## AIM OF THE TASK
From the entries below, report only the number of lines that contain the word "nitrite".

Data items

Nitrate reduction (assimilation) in Yersinia thracica

Class: Nitrogen metabolism. Proteins placed by automatic annotation (unreviewed entries).

Member: nitrite reductase (cytochrome; ammonia-forming) (EC 1.7.2.2). Genes: nrfA (ERS008472_03212, A0A0T9QFY9)
  6 Fe(III)-[cytochrome c] + NH4(+) + 2 H2O = 6 Fe(II)-[cytochrome c] + nitrite + 8 H(+) [RHEA:13089]
Other members. Genes: nirB (ERS008472_03635, A0A0T9QRI2)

## SOLUTION FOR THIS PROBLEM
2